Details

Identifiers
- Latin: fibrae projectionis
- NeuroNames: 1218
- TA98: A14.1.00.018
- TA2: 5617
- FMA: 76745

= Projection fiber =

Consist of efferent and afferent fibers uniting the cortex

Projection fibers consist of efferent and afferent fibers uniting the cortex with the lower parts of the brain and with the spinal cord. In human neuroanatomy, bundles of axons (nerve fibers) called nerve tracts, within the brain, can be categorized by their function into association tracts, projection tracts, and commissural tracts.

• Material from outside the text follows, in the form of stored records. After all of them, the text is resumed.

EC 3.1.3.12: trehalose-phosphatase (BRENDA) (part 4 of 5)

Protein in Thermoproteus tenax: tpsp (G4RK44) (tpsp (G4RK44): bifunctional trehalose-6-phosphate synthase/phosphatase, EC 2.4.1.15 and EC 3.1.3.12) [Zaparty 2013]
Substrates and products in Thermoproteus tenax: alpha,alpha-1,1-trehalose 6-phosphate -> alpha,alpha-1,1-trehalose + phosphate [Zaparty 2013]; enzyme addtionally acts as tzrehalose 6-phosphate synthase, reaction of EC 2.4.1.15 [Zaparty 2013]; UDP-alpha-D-glucose + D-glucose 6-phosphate -> UDP + alpha,alpha-trehalose 6-phosphate [Zaparty 2013]
Specific activity in Thermoproteus tenax: 2.9 µmol/min/mg (pH 7.0, 80°C) [Zaparty 2013]
Function in Thermoproteus tenax: physiological function (the fused trehalose-6-phosphate synthase/phosphatase TPSP consists of an N-terminal trehalose-6-phosphate synthase (TPS) and a C-terminal trehalose-6-phosphate phosphatase (TPP) domain. The gene is organized in an operon with a putative glycosyltransferase GT and a putative mechanosensitive channel MSC. The enzyme exhibits high phosphatase activity, but requires activation by the co-expressed GT for bifunctional synthase-phosphatase activity. The GT mediated activation of trehalose-6-phosphate synthase activity relies on the fusion of both, trehalose-6-phosphate synthase and trehalose-6-phosphate phosphatase domain, in the enzyme. Activation is mediated by complex-formation) [Zaparty 2013]
Subunits in Thermoproteus tenax: x * 81000, TPSP holoenzyme, x * 50000, isolated trehalose-6-phosphate synthase domain, x * 33000, isolated trehalose-6-phosphate phophatase domain [Zaparty 2013]
Molecular weight in Thermoproteus tenax: 33000 Da (x * 81000, TPSP holoenzyme, x * 50000, isolated trehalose-6-phosphate synthase domain, x * 33000, isolated trehalose-6-phosphate phophatase domain) [Zaparty 2013]; 50000 Da (x * 81000, TPSP holoenzyme, x * 50000, isolated trehalose-6-phosphate synthase domain, x * 33000, isolated trehalose-6-phosphate phophatase domain) [Zaparty 2013]; 81000 Da (x * 81000, TPSP holoenzyme, x * 50000, isolated trehalose-6-phosphate synthase domain, x * 33000, isolated trehalose-6-phosphate phophatase domain) [Zaparty 2013]
Temperature optimum in Thermoproteus tenax: 80 °C (assay at) [Zaparty 2013]
Cloning in Thermoproteus tenax: expression in Escherichia coli [Zaparty 2013]
Names used in Thermoproteus tenax: TPSP [Zaparty 2013]; TPSP (the bifunctional enzyme consists of an N-terminal trehalose-6-phosphate synthase and a C-terminal trehalose-6-phosphate phosphatase domain) [Zaparty 2013]; trehalose-6-phosphate synthase/phosphatase (the bifunctional enzyme consists of an N-terminal trehalose-6-phosphate synthase and a C-terminal trehalose-6-phosphate phosphatase domain) [Zaparty 2013]

Protein in Propionibacterium freudenreichii subsp. shermanii: studied in [Cardoso 2007]
Substrates and products in Propionibacterium freudenreichii subsp. shermanii: trehalose 6-phosphate + H2O -> trehalose + phosphate [Cardoso 2007]
Metals and ions in Propionibacterium freudenreichii subsp. shermanii: Mg2+ (10 mM, required for full activity) [Cardoso 2007]; not activated by Co2+, Cu2+, Ca2+, and Mn2+ [Cardoso 2007]; Na+ (NaCl has a slightly negative effect on OtsB activity in the range of 0-250 mM, but is clearly inhibitory (over 30%) at higher concentrations) [Cardoso 2007]
Inhibitors (-) in Propionibacterium freudenreichii subsp. shermanii: NaF (strongly inhibited (70%) by 10 mM NaF) [Cardoso 2007]
KM in Propionibacterium freudenreichii subsp. shermanii: 0.7 mM for trehalose 6-phosphate (in MES buffer (50 mM, pH 6.5), 10 mM MgCl2, and 5 mM trehalose 6-phosphate, at 37°C) [Cardoso 2007]
pH optimum in Propionibacterium freudenreichii subsp. shermanii: 6.5 [Cardoso 2007]
Temperature optimum in Propionibacterium freudenreichii subsp. shermanii: 50 °C [Cardoso 2007]
Cloning in Propionibacterium freudenreichii subsp. shermanii: expressed in Escherichia coli strain JM107 [Cardoso 2007]
Purification in Propionibacterium freudenreichii subsp. shermanii: PD-10 column chromatography [Cardoso 2007]
Names used in Propionibacterium freudenreichii subsp. shermanii: OtsB [Cardoso 2007]; TPP [Cardoso 2007]; trehalose-6-phosphate phosphatase [Cardoso 2007]

Protein in Thermoplasma acidophilum: studied in [Rao 2006a]; Ta1209 (Q9HIW7) [Rao 2006b]
Substrates and products in Thermoplasma acidophilum: trehalose 6-phosphate + H2O -> trehalose + phosphate [Rao 2006a]; alpha,alpha-trehalose 6-phosphate + H2O -> alpha,alpha-trehalose + phosphate [Rao 2006b]
Metals and ions in Thermoplasma acidophilum: Mg2+ (dependent) [Rao 2006a]
Inhibitors (-) in Thermoplasma acidophilum: EDTA [Rao 2006a]
KM in Thermoplasma acidophilum: 2.7 mM for trehalose 6-phosphate (in 50 mM Tris-HCl (pH 8.0), 5 mM dithiothreitol, and 20 mM MgCl2, at 50°C) [Rao 2006a]
kcat in Thermoplasma acidophilum: 10 s-1 for trehalose 6-phosphate (in 50 mM Tris-HCl (pH 8.0), 5 mM dithiothreitol, and 20 mM MgCl2, at 50°C) [Rao 2006a]
Crystal structure in Thermoplasma acidophilum: sitting drop vapour diffusion method with 30% PEG 4000, 0.2 M MgCl2, and 0.1 M Tris-HCl (pH 8.5) [Rao 2006a]; sitting drop vapor diffusion crystallization of both the native and SeMet proteins [Rao 2006b]
Purification in Thermoplasma acidophilum: Ni-NTA resin column chromatography and S200 gel filtration [Rao 2006a]
Names used in Thermoplasma acidophilum: T6PP [Rao 2006a]; trehalose-6-phosphate phosphatase-related protein [Rao 2006a]; Ta1209 [Rao 2006b]
Csnk2a1 (MGI:MGI:88543)
GO-CAM causal activity model. Organism: Mus musculus.

Annotated activities:
- Csnk2a1 has beta-catenin binding [PMID 12432063]
- Csnk2a1 has kinase activity [PMID 15284227]
- Csnk2a1 acts causally upstream of or within protein autophosphorylation [PMID 18191828]
- Csnk2a1 acts causally upstream of or within protein phosphorylation [PMID 15284227]
- Csnk2a1 has protein binding; input Gsk3b [PMID 12432063]
- Csnk2a1 has protein binding; input Csnk2b [PMID 15284227]
- Csnk2a1 has protein binding; input Dusp6 [PMID 15284227]
- Csnk2a1 has protein phosphatase regulator activity [PMID 15284227]
- Csnk2a1 has protein serine/threonine kinase activity; part of peptidyl-serine phosphorylation (input Tti1; input Telo2) [PMID 24657168]
- Csnk2a1 has protein serine/threonine kinase activity [GO_REF:0000008]
Other statements:
- Csnk2a1 (part of protein kinase CK2 complex) [PMID 12432063]
1,2,3,6-Tetrakis-O-galloyl-beta-D-glucose (cpd02748) in ModelSEED biochemistry

formula C34H28O22, charge 0, mass 788.0; SMILES O=C(OC[C@H]1O[C@@H](OC(=O)c2cc(O)c(O)c(O)c2)[C@H](OC(=O)c2cc(O)c(O)c(O)c2)[C@@H](OC(=O)c2cc(O)c(O)c(O)c2)[C@@H]1O)c1cc(O)c(O)c(O)c1; InChIKey RATQVALKDAUZBW-XPMKZLBQSA-N

Synonyms: 1,2,3,6-Tetra-O-galloyl-beta-D-glucose; 1,2,3,6-tetra-O-gallose-beta-D-glucopyranose; 1,2,3,6-tetrakis-O-(3,4,5-trihydroxybenzoyl)-beta-D-glucopyranose

KEGG C04516; MetaCyc 1236-TETRAKIS-O-GALLOYL-BETA-D-GLUCOS; ChEBI 17527

Formed in:
- beta-Glucogallin + 1-O,2-O,6-O-Trigalloyl-beta-D-glucose <=> beta-D-Glucose + 1,2,3,6-Tetrakis-O-galloyl-beta-D-glucose (rxn25102, EC 2.3.1.-)
- beta-Glucogallin + 1-O,2-O,6-O-Trigalloyl-beta-D-glucose <=> D-Glucose + 1,2,3,6-Tetrakis-O-galloyl-beta-D-glucose (rxn47598)
Consumed in:
- beta-Glucogallin + 1,2,3,6-Tetrakis-O-galloyl-beta-D-glucose => D-Glucose + H+ + Pentagalloyl-beta-D-glucose (rxn03101, EC 2.3.1.143)
- beta-Glucogallin + 1,2,3,6-Tetrakis-O-galloyl-beta-D-glucose => H+ + beta-D-Glucose + Pentagalloyl-beta-D-glucose (rxn15471, EC 2.3.1.143)
- beta-Glucogallin + 1,2,3,6-Tetrakis-O-galloyl-beta-D-glucose => H+ + Pentagalloyl-beta-D-glucose + alpha-D-Glucose (rxn15472, EC 2.3.1.143)
Relations of Homo sapiens RPL7AP37 in Comparative Toxicogenomics Database, through Pathway Commons

RPL7AP37 is affected by niclosamide [PMID 36318118].
Reaction: 10methyl stearyoyl-ACP + sn-glycerol 3-phosphate = ACP + 1-Acyl-sn-glycerol 3-phosphate (branched C19:0)
Not balanced or not checked.
Compounds:
- 10methyl stearyoyl-ACP (MNXM3431; biggM:mstrACP)
- sn-glycerol 3-phosphate (MNXM66; chebi:57597), C3H7O6P, charge -2, SMILES O=P([O-])([O-])OC[C@H](O)CO
- ACP (MNXM740696; seedM:cpd11493)
- 1-Acyl-sn-glycerol 3-phosphate (branched C19:0) (MNXM91355; biggM:1msg3p)

The same reaction in each source database:
- ModelSEED: 2 H+ + Glycerol-3-phosphate + 10methyl stearyoyl-ACP = ACP + 1-Acyl-sn-glycerol 3-phosphate (branched C19:0)

Names: glycerol-3-phosphate acyltransferase (C19:0); G3PAT190

Source identifiers: ModelSEED rxn10645
MetaNetX MNXR153688
Activated targets, continued:
- NRN1: ExTRI2, NTNU Curated (3 up, 0 down); PMID 14664806, 16010668, 28069924
- FOSL2: ExTRI2 (5 up, 1 down); PMID 11739719, 10802034, 16691439, 26300473, 16190871
- SLC25A12: ExTRI2; PMID 30321589
- IL11: ExTRI2 (9 up, 0 down); PMID 22138297, 19251839, 31140860, 27885183, 30482850, 19665600
- CDC25A: ExTRI2; PMID 19075569
- GCK: ExTRI2; PMID 25074928
- TGFBR2: ExTRI2, NTNU Curated (3 up, 0 down); PMID 20629536, 10567368, 34576190
- NR3C1: ExTRI2, TFactS, GEREDB, NTNU Curated (3 up, 1 down); PMID 9259052, 20018896, 17982880, 16319314, 20922465
- GAD1: TFactS; PMID 14973073
- GDNF: ExTRI2, TFactS (31 up, 2 down); PMID 16554484, 32183903, 31905925, 10652269, 31669104, 33125618, 32800853, 31762231 and 13 more
- SLC5A1: ExTRI2 (3 up, 1 down); PMID 25936754, 35189429, 25600494, 26429938
- CAMK2G: ExTRI2; PMID 19233146
- DKK1: ExTRI2 (4 up, 0 down); PMID 33420361, 26607269
- NFKBIZ (NFKB inhibitor zeta): GEREDB, Pavlidis2021; PMID 15527973
- FOS: ExTRI2, TRRUST, TFactS, SIGNOR, GEREDB, NTNU Curated, Pavlidis2021, DoRothEA_A (152 up, 11 down); PMID 12432566, 17668895, 11739600, 20551291, 12773552, 12231642, 18180320, 1840296 and 153 more
- CACNA1S: ExTRI2, TFactS (4 up, 0 down); PMID 10594, 12407098, 11956331
- TG: ExTRI2, TFactS, NTNU Curated, DoRothEA_A (2 up, 0 down); PMID 10976922
- PARK7: ExTRI2 (3 up, 0 down); PMID 36902085
- PMEL: ExTRI2; PMID 36038012
- DHX9: ExTRI2, GEREDB (2 up, 0 down); PMID 12851713, 15312759
- CDCA8: ExTRI2; PMID 26170459
- DCN: ExTRI2; PMID 7935375
- GABARAPL1: ExTRI2; PMID 26474850
- AQP4: ExTRI2 (2 up, 0 down); PMID 25877820
- PJA1: ExTRI2; PMID 37712419
- PAX6: ExTRI2; PMID 20801218
- CIDEC: ExTRI2, NTNU Curated (2 up, 0 down); PMID 23220584
- CAMP: ExTRI2; PMID 7907782
- ID1: ExTRI2, GEREDB (3 up, 0 down); PMID 19212692, 26348574, 31672960, 18701499, 31355336, 18758906, 21147226
- LDHA: ExTRI2, TFactS, NTNU Curated, Pavlidis2021; PMID 7998973, 9632793, 32821160, 27150057
- SOCS1: ExTRI2 (2 up, 0 down); PMID 38135025, 21593151
- KITLG: ExTRI2 (4 up, 1 down); PMID 32046389, 32495040
- TFEB: ExTRI2 (2 up, 0 down); PMID 25383523, 30158533, 28446510
- IL23R: ExTRI2; PMID 29935220
- TPO: NTNU Curated; PMID 10976922
- ZFP36: ExTRI2, TFactS (2 up, 0 down); PMID 14973073, 28287161
- MMP13: ExTRI2, NTNU Curated (7 up, 0 down); PMID 22505473, 26378022, 22726539, 34643237, 20847309, 31308631, 15498796, 19815709
- TLX2: ExTRI2; PMID 21168206
- PRSS12: ExTRI2, NTNU Curated; PMID 24145027
- PDE4B (phosphodiesterase 4B): ExTRI2, GEREDB (2 up, 0 down); PMID 12065634, 16299053, 35957809
- PPARGC1A: ExTRI2, SIGNOR, GEREDB, NTNU Curated (68 up, 3 down); PMID 11557984, 20359506, 17018277, 17451429, 19583954, 15653680, 21156859, 22980225 and 71 more
- SST: ExTRI2, TFactS, GOA, NTNU Curated (27 up, 7 down); PMID 1655749, 1974651, 7745688, 8393039, 1347642, 1350057, 1352885, 8794339 and 30 more
- HULC: NTNU Curated; PMID 20423907
- GOLPH3: ExTRI2; PMID 30934642
- WNT10B: ExTRI2, NTNU Curated (4 up, 0 down); PMID 18957421, 30525243, 35866149, 33614622
- NFKBIA: ExTRI2 (2 up, 0 down); PMID 22753407
- NKX6-2: TFactS; PMID 14973073
- DCTN1: ExTRI2; PMID 36869204
- BRCA1 (BRCA1 DNA repair associated): ExTRI2, TFactS, NTNU Curated (7 up, 0 down); PMID 18160048, 19882681, 23447579, 9528858, 11704836, 19568323, 27494651, 19522736
- MAPK1: ExTRI2; PMID 21325296, 31400269
- AQP2: ExTRI2, NTNU Curated, DoRothEA_A (4 up, 0 down); PMID 21773745, 34308668, 22492943, 19190182, 31671521, 19996160
- PGR: ExTRI2; PMID 35292264
- GNLY: ExTRI2; PMID 37584500
- CYP11A1: ExTRI2, TRRUST, TFactS, GEREDB, NTNU Curated, DoRothEA_A (14 up, 0 down); PMID 11057754, 11864972, 17213386, 12530631, 8026494, 17218410, 29167276, 21083631 and 3 more
- KIF17: ExTRI2 (6 up, 0 down); PMID 25664020, 24836181, 21521616
- SLC18A2: ExTRI2, TFactS (2 up, 0 down); PMID 28627368, 12221195
- RNLS: ExTRI2 (2 up, 0 down); PMID 37315838
- BMPR2: ExTRI2 (3 up, 0 down); PMID 28578352, 34576190
- RRM2: ExTRI2, NTNU Curated (2 up, 0 down); PMID 11978967, 27801665
- TRH: ExTRI2, TRRUST, TFactS, NTNU Curated, DoRothEA_A (16 up, 1 down); PMID 11134186, 9827656, 18427988, 20136691, 12113951, 24732144, 21266205, 23000398 and 6 more
- AEBP1: ExTRI2; PMID 24201813
- VAMP8: ExTRI2; PMID 37776538
- ARID5A: ExTRI2 (3 up, 0 down); PMID 32302067
- FURIN: ExTRI2 (2 up, 0 down); PMID 25175744, 32060422
- VEGFA (vascular endothelial growth factor A): ExTRI2, NTNU Curated, DoRothEA_A (38 up, 2 down); PMID 17464208, 18471910, 17310988, 37776785, 26350463, 27808477, 11693260, 22796763 and 18 more
- SYT7: ExTRI2; PMID 31182641
- MSTN: ExTRI2, NTNU Curated (2 up, 0 down); PMID 24064350, 30025893, 28956216
- HSPA1A: ExTRI2, NTNU Curated, Pavlidis2021 (6 up, 0 down); PMID 24041570, 9850145, 30981428
- CDK11A: ExTRI2, TFactS, DoRothEA_A (2 up, 0 down); PMID 15087126
- DAB1: ExTRI2; PMID 18786638
- NFIL3: ExTRI2 (2 up, 0 down); PMID 32877713, 28416324
- POLK: ExTRI2; PMID 17099721
- TP53: ExTRI2, Pavlidis2021 (9 up, 2 down); PMID 19930465, 21295542, 36774778, 11119608, 15154850, 28357198, 33297760, 10848610 and 1 more
- LINC00473 (long independently transcribed non-coding RNA 473): ExTRI2 (4 up, 0 down); PMID 29353885, 37981063, 32304628, 27140397
- IFNG: ExTRI2, HTRI, TRRUST, TFactS, CytReg, NTNU Curated, Pavlidis2021, DoRothEA_A (31 up, 8 down); PMID 18641343, 11907114, 15879136, 20006311, 20685939, 7759501, 16713974, 12928400 and 12 more
- POLL: ExTRI2, NTNU Curated (2 up, 0 down); PMID 17099721
- NOX4: ExTRI2 (2 up, 0 down); PMID 24450852, 23407882
- TNFRSF9: ExTRI2; PMID 34864064
- NEDD4L: ExTRI2, NTNU Curated; PMID 24147136
- PCSK2: ExTRI2; PMID 35805082, 29204121
- B2M: ExTRI2; PMID 11673530
- MRM3: ExTRI2, NTNU Curated; PMID 12296377
- RPS27A: ExTRI2, NTNU Curated (2 up, 0 down); PMID 24646001
- KEAP1: ExTRI2; PMID 38165499
- TSHR: ExTRI2; PMID 19460852
- LPCAT1: ExTRI2; PMID 37875967
- CXCL10: ExTRI2 (2 up, 0 down); PMID 33478523, 17418381, 25493279
- EPHA2: ExTRI2; PMID 21344481
- SMAD7: ExTRI2 (6 up, 0 down); PMID 27840939, 28983617
- AIF1: ExTRI2; PMID 30964189
- ARG2: ExTRI2; PMID 37856999
- TOP2A: ExTRI2; PMID 8387155
- OPRM1: ExTRI2, NTNU Curated (4 up, 0 down); PMID 14645671, 15680959
- IL1B: ExTRI2, TFactS, CytReg (5 up, 3 down); PMID 10383163, 24038085, 7935442, 26357657, 30919957, 20042643, 14999073, 10936515 and 3 more
- ANG: NTNU Curated; PMID 10231433
- AGGF1: ExTRI2; PMID 35958407
- MLXIPL: ExTRI2; PMID 36208661
- CCR7: ExTRI2; PMID 19545899
- PCNA: ExTRI2, TFactS, NTNU Curated (16 up, 0 down); PMID 7721872, 12658356, 9114015, 17158882, 23618903, 35556229, 21826707, 12388835 and 7 more
- CDK5: ExTRI2 (5 up, 0 down); PMID 25055140, 15485494
- ABCB4: ExTRI2 (2 up, 0 down); PMID 16415092
- IL23A: ExTRI2 (5 up, 0 down); PMID 26189370, 22977257
- NT5E: ExTRI2 (5 up, 0 down); PMID 27430240, 37390211, 25644539
- SELL: ExTRI2; PMID 11516758
- RYR2: ExTRI2; PMID 21113126
- TEK: ExTRI2; PMID 26283324
- SLC8A1: ExTRI2 (2 up, 1 down); PMID 23224876, 22708976, 18079274, 35114589
- FSCN1: ExTRI2, NTNU Curated (2 up, 0 down); PMID 19340314, 30396928
- SQSTM1: TFactS; PMID 14973073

In the neocortex, projection neurons are excitatory neurons that send axons to distant brain targets. Considering the six histologically distinct layers of the neocortex, associative projection neurons extend axons within one cortical hemisphere; commissural projection neurons extend axons across the midline to the contralateral hemisphere; and corticofugal projection neurons extend axons away from the cortex. That said, some neurons are multi-functional and can therefore be categorized into more than one such category.

==Efferent==
The principal efferent fibers are:
1. the motor tract, occupying the genu and anterior two-thirds of the occipital part of the internal capsule, and consisting of
2. the corticopontine fibers, ending in the pontine nuclei.

==Afferent==
The chief afferent fibers are:
1. those of the lemniscus which are not interrupted in the thalamus;
2. those of the superior cerebellar peduncle which are not interrupted in the red nucleus and thalamus;
3. numerous fibers arising within the thalamus, and passing through its stalks to the different parts of the cortex;
4. optic and acoustic fibers, the former passing to the occipital, the latter to the temporal lobe.